La desaprobación de la líder de Fuerza Popular (FP), Keiko Fujimori, ha aumentado 17 puntos desde agosto del año pasado, de acuerdo con un informe especial sobre el fujimorismo preparado por GfK.



En agosto de 2016 (dos meses después de las elecciones presidenciales de junio), el 38% de encuestados reprobaba su desempeño. Hoy este porcentaje llega a 55%. Su aprobación es del 39%, mientras que el 6% prefiere no opinar.


La encuesta nacional de GfK urbana/rural tiene un margen de error de +/-2,8%.

La desaprobación de Kenji Fujimori también es bastante alta. El sondeo señala que el 65% no respalda la labor del actual legislador de FP. Solo el 26% lo apoya.

En las últimas semanas Kenji Fujimori ha motivado análisis y comentarios en los medios por sus posiciones abiertamente discrepantes de los acuerdos tomados en FP.


Ocurrió cuando se mostró a favor de una comisión investigadora al Sodalicio. Y cuando llevó a Palacio su donación para los afectados por la emergencia ambiental, mientras su partido hacía una recolección por su cuenta.
Liderazgo

La encuesta también arroja que Keiko Fujimori es reconocida como líder del fujimorismo, incluso por encima de su padre. Hernán Chaparro, gerente general de GfK, explicó que en enero de 2016, cuando se preguntó quién era el líder del movimiento naranja, “Alberto Fujimori destacaba con un 57% de menciones versus un 42% que nombró a Keiko”. Sin embargo, señaló Chaparro, “hoy la figura se invierte y la hija es reconocida como líder, actitud que se refuerza un poco más si se incluye entre los evaluados a Kenji”.


Asimismo, el estudio establece que crecieron los simpatizantes pero, también, los críticos del fujimorismo. “Si bien el llamado antifujimorismo ha disminuido, las evaluaciones sobre la perfomance actual de la agrupación muestra un cuadro en donde disminuyen las posiciones intermedias y aumentan las opiniones de ambos extremos”, refirió.

El sondeo de GfK diferencia entre los fujimoristas “duros” (personas que definitivamente votarían por un candidato fujimorista para algún cargo público), “simpatizantes” (que posiblemente lo harían) y los “antifujimoristas”.


Entre los fujimorisas “duros” priman los niveles de bajos recursos socioeconómicos, con un menor nivel educativo, los jóvenes y los residentes en el norte del país. Entre los “antis” se aprecia una mayor proporción de niveles socioeconómicos altos, con educación superior y que siguen con más interés la política.

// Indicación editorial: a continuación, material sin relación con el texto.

# Pyruvate metabolism - Salinispira pacifica
KEGG pathway slr00620
Organism: Salinispira pacifica (Prokaryotes > Bacteria > Spirochaetota > Salinispira)
Class: Metabolism > Carbohydrate metabolism

[Pyruvate oxidation, pyruvate => acetyl-CoA (module M00307, complete in this genome)]
(1) Pyruvate + Thiamin diphosphate => 2-(alpha-Hydroxyethyl)thiamine diphosphate. Pyruvate + Thiamin diphosphate <=> 2-(alpha-Hydroxyethyl)thiamine diphosphate + CO2 (R00014, EC 1.2.4.1). Catalysed by pyruvate dehydrogenase E1 component subunit alpha: L21SP2_2179; pyruvate dehydrogenase E1 component subunit beta: L21SP2_2178.
(2) 2-(alpha-Hydroxyethyl)thiamine diphosphate + Enzyme N6-(lipoyl)lysine <=> [Dihydrolipoyllysine-residue acetyltransferase] S-acetyldihydrolipoyllysine + Thiamin diphosphate (R03270, EC 1.2.4.1). Catalysed by pyruvate dehydrogenase E1 component subunit alpha: L21SP2_2179; pyruvate dehydrogenase E1 component subunit beta: L21SP2_2178.
(3) [Dihydrolipoyllysine-residue acetyltransferase] S-acetyldihydrolipoyllysine <=> Acetyl-CoA + Enzyme N6-(dihydrolipoyl)lysine. Acetyl-CoA + Enzyme N6-(dihydrolipoyl)lysine <=> CoA + [Dihydrolipoyllysine-residue acetyltransferase] S-acetyldihydrolipoyllysine (R02569, EC 2.3.1.12). Catalysed by pyruvate dehydrogenase E2 component (dihydrolipoyllysine-residue acetyltransferase): L21SP2_2177.
- Alternative to steps 1-3: Pyruvate => Acetyl-CoA. Pyruvate + CoA + NAD+ <=> Acetyl-CoA + CO2 + NADH + H+ (R00209, EC 1.2.1.104). Catalysed by pyruvate dehydrogenase E1 component subunit alpha: L21SP2_2179; pyruvate dehydrogenase E1 component subunit beta: L21SP2_2178; dihydrolipoyl dehydrogenase: L21SP2_2176, L21SP2_2871; pyruvate dehydrogenase E2 component (dihydrolipoyllysine-residue acetyltransferase): L21SP2_2177. Alternatively: 2 Reduced ferredoxin + Acetyl-CoA + CO2 + 2 H+ <=> 2 Oxidized ferredoxin + Pyruvate + CoA (R01196, EC 1.2.7.1, 1.2.7.11). Catalysed by 2-oxoglutarate/2-oxoacid ferredoxin oxidoreductase subunit alpha: L21SP2_2796; 2-oxoglutarate/2-oxoacid ferredoxin oxidoreductase subunit beta: L21SP2_2797; pyruvate-ferredoxin/flavodoxin oxidoreductase: L21SP2_2933. Alternatively: Pyruvate + CoA + Oxidized flavodoxin <=> Acetyl-CoA + CO2 + Reduced flavodoxin (R10866, EC 1.2.8.1). Catalysed by pyruvate-ferredoxin/flavodoxin oxidoreductase: L21SP2_2933.
(4) Enzyme N6-(dihydrolipoyl)lysine <=> Enzyme N6-(lipoyl)lysine. Enzyme N6-(dihydrolipoyl)lysine + NAD+ <=> Enzyme N6-(lipoyl)lysine + NADH + H+ (R07618, EC 1.8.1.4). Catalysed by dihydrolipoyl dehydrogenase: L21SP2_2176, L21SP2_2871.

[Phosphate acetyltransferase-acetate kinase pathway, acetyl-CoA => acetate (module M00579, complete in this genome)]
(1) Acetyl-CoA <=> Acetyl phosphate. Acetyl-CoA + Orthophosphate <=> CoA + Acetyl phosphate (R00230, EC 2.3.1.8). Catalysed by phosphate acetyltransferase: L21SP2_1127.
(2) Acetyl phosphate <=> Acetate. ATP + Acetate <=> ADP + Acetyl phosphate (R00315, EC 2.7.2.1). Catalysed by acetate kinase: L21SP2_2471.

[CAM (Crassulacean acid metabolism), dark (module M00168, complete in this genome)]
(1) Phosphoenolpyruvate + CO2 => Oxaloacetate. Orthophosphate + Oxaloacetate <=> H2O + Phosphoenolpyruvate + CO2 (R00345, EC 4.1.1.31). Catalysed by phosphoenolpyruvate carboxylase: L21SP2_2608.
(2) Oxaloacetate <=> (S)-Malate. (S)-Malate + NAD+ <=> Oxaloacetate + NADH + H+ (R00342, EC 1.1.1.37). Catalysed by malate dehydrogenase: L21SP2_2810.

[CAM (Crassulacean acid metabolism), light (module M00169, complete in this genome)]
(1) (S)-Malate <=> Pyruvate + CO2. (S)-Malate + NADP+ <=> Pyruvate + CO2 + NADPH + H+ (R00216, EC 1.1.1.40). Catalysed by malate dehydrogenase (oxaloacetate-decarboxylating)(NADP+): L21SP2_2624.
(2) Pyruvate <=> Phosphoenolpyruvate. ATP + Pyruvate + Orthophosphate <=> AMP + Phosphoenolpyruvate + Diphosphate (R00206, EC 2.7.9.1). Catalysed by pyruvate, orthophosphate dikinase: L21SP2_0936, L21SP2_2345.

[Further reactions]
- Phosphoenolpyruvate => Pyruvate. ATP + Pyruvate <=> ADP + Phosphoenolpyruvate (R00200, EC 2.7.1.40). Catalysed by pyruvate kinase: L21SP2_2610.
- Acetyl phosphate => Acetate. Acetyl phosphate + H2O <=> Acetate + Orthophosphate (R00317, EC 3.6.1.7). Catalysed by acylphosphatase: L21SP2_2401.
- Acetyl-CoA + Formate <=> Pyruvate. Acetyl-CoA + Formate <=> CoA + Pyruvate (R00212, EC 2.3.1.54). Catalysed by formate C-acetyltransferase: L21SP2_2006.
- Acetyl-CoA => Acetoacetyl-CoA. 2 Acetyl-CoA <=> CoA + Acetoacetyl-CoA (R00238, EC 2.3.1.9). Catalysed by acetyl-CoA C-acetyltransferase: L21SP2_1976, L21SP2_3014.
- Acetyl-CoA => (S)-Malate. (S)-Malate + CoA <=> Acetyl-CoA + H2O + Glyoxylate (R00472, EC 2.3.3.9). Catalysed by malate synthase: L21SP2_2544.
- Pyruvate => Oxaloacetate. ATP + Pyruvate + HCO3- <=> ADP + Orthophosphate + Oxaloacetate (R00344, EC 6.4.1.1). Catalysed by pyruvate carboxylase subunit B: L21SP2_2804.
- Acetyl-CoA => Malonyl-CoA. ATP + Acetyl-CoA + HCO3- <=> ADP + Orthophosphate + Malonyl-CoA (R00742, EC 6.4.1.2). Catalysed by acetyl-CoA carboxylase, biotin carboxylase subunit: L21SP2_1112; acetyl-CoA carboxylase carboxyl transferase subunit alpha: L21SP2_1114; acetyl-CoA carboxylase carboxyl transferase subunit beta: L21SP2_1113; acetyl-CoA carboxylase biotin carboxyl carrier protein: L21SP2_1111.
- Acetyl-CoA => alpha-Isopropylmalate. alpha-Isopropylmalate + CoA <=> Acetyl-CoA + 3-Methyl-2-oxobutanoic acid + H2O (R01213, EC 2.3.3.13). Catalysed by 2-isopropylmalate synthase: L21SP2_1427, L21SP2_2400.
- (R)-Lactate <=> Pyruvate. (R)-Lactate + NAD+ <=> Pyruvate + NADH + H+ (R00704, EC 1.1.1.28). Catalysed by D-lactate dehydrogenase: L21SP2_2897.
- Phosphoenolpyruvate => Pyruvate. Nucleoside triphosphate + Pyruvate <=> NDP + Phosphoenolpyruvate (R02320, EC 2.7.1.40). Catalysed by pyruvate kinase: L21SP2_2610.
- Oxaloacetate => Pyruvate. Oxaloacetate + 2 Sodium cation <=> Pyruvate + CO2 + 2 Sodium cation (R12212, EC 7.2.4.2). Catalysed by oxaloacetate decarboxylase (Na+ extruding) subunit gamma: L21SP2_2805; carboxybiotin decarboxylase: L21SP2_2803.
- (S)-Malate <=> Fumarate. (S)-Malate <=> Fumarate + H2O (R01082, EC 4.2.1.2). Catalysed by fumarate hydratase, class II: L21SP2_2867.
- Acetaldehyde <=> Acetyl-CoA. Acetaldehyde + CoA + NAD+ <=> Acetyl-CoA + NADH + H+ (R00228, EC 1.2.1.10). Catalysed by acetaldehyde dehydrogenase / alcohol dehydrogenase: L21SP2_0541.
- Acetaldehyde <=> Acetate. Acetaldehyde + NAD+ + H2O <=> Acetate + NADH + H+ (R00710, EC 1.2.1.3). Catalysed by aldehyde dehydrogenase (NAD+): L21SP2_3032.
- Ethanol <=> Acetaldehyde. Ethanol + NAD+ <=> Acetaldehyde + NADH + H+ (R00754, EC 1.1.1.1). Catalysed by acetaldehyde dehydrogenase / alcohol dehydrogenase: L21SP2_0541.
- (R)-S-Lactoylglutathione => (R)-Lactate. (R)-S-Lactoylglutathione + H2O <=> Glutathione + (R)-Lactate (R01736, EC 3.1.2.6). Catalysed by hydroxyacylglutathione hydrolase: L21SP2_1892, L21SP2_2825, L21SP2_0363.

[Modules complete in this genome]
- Phosphate acetyltransferase-acetate kinase pathway, acetyl-CoA => acetate (M00579)
- CAM (Crassulacean acid metabolism), dark (M00168)
- Pyruvate oxidation, pyruvate => acetyl-CoA (M00307)
- CAM (Crassulacean acid metabolism), light (M00169)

Finalmente, Chaparro dijo que si bien cerca de la mitad del país se muestra indiferente frente a los partidos, el fujimorismo, con casi una cuarta parte de simpatizantes declarados, es el movimiento que mayor simpatía genera.
Percepciones relativas y fragmentadas por Juan de la Puente

No podría decirse que el fujimorismo es un estado de ánimo sino un movimiento, más vasto que los alcances de Fuerza Popular, y que sin embargo ofrece percepciones fragmentadas desde la opinión pública, resultado de una formación en proceso que levita entre lo nuevo y lo viejo, y que por esa razón proyecta tendencias casi todas relativas.



Las percepciones se mueven lentamente; desde el año 2013 disminuye muy poco el porcentaje de personas que cree que el fujimorismo es el mismo y aumenta también poco el de quienes piensan que ha cambiado. Este juego atenaza su futuro. Si bien es cierto que ha servido para bajar sustantivamente la fuerza del antifujimorismo (de 41% a 30%) no ha podido construir una dinámica propia a tal punto que el fujimorismo “duro” baja (de 13% a 10%), se dispara el número de indiferentes (de 31% a 40%), cruciales para un segunda vuelta, y suma pocos simpatizantes (de 15% a 20%). Neutralizado el anti, el verdadero examen de FP es el país que vive fuera de Lima. Puede sonar extraño, pero al fujimorismo probablemente le sobre verbo pero le falta ideología.

Su expansión también tiene límites en las clases medias y altas. Aunque más personas de esos sectores creen que ha cambiado, a FP le está costando ser una oposición que contente a la sociedad. No podría decirse que su perfil opositor sea un fracaso, pero a pesar de ello es fuertemente criticado en el sur y el sector A/B, y crece el número de quienes piensan que es muy malo (de 31% a 37%), que es destructivo (“está peor” de 28% a 34%), una percepción que acompaña 4 de cada 10 peruanos de A/B.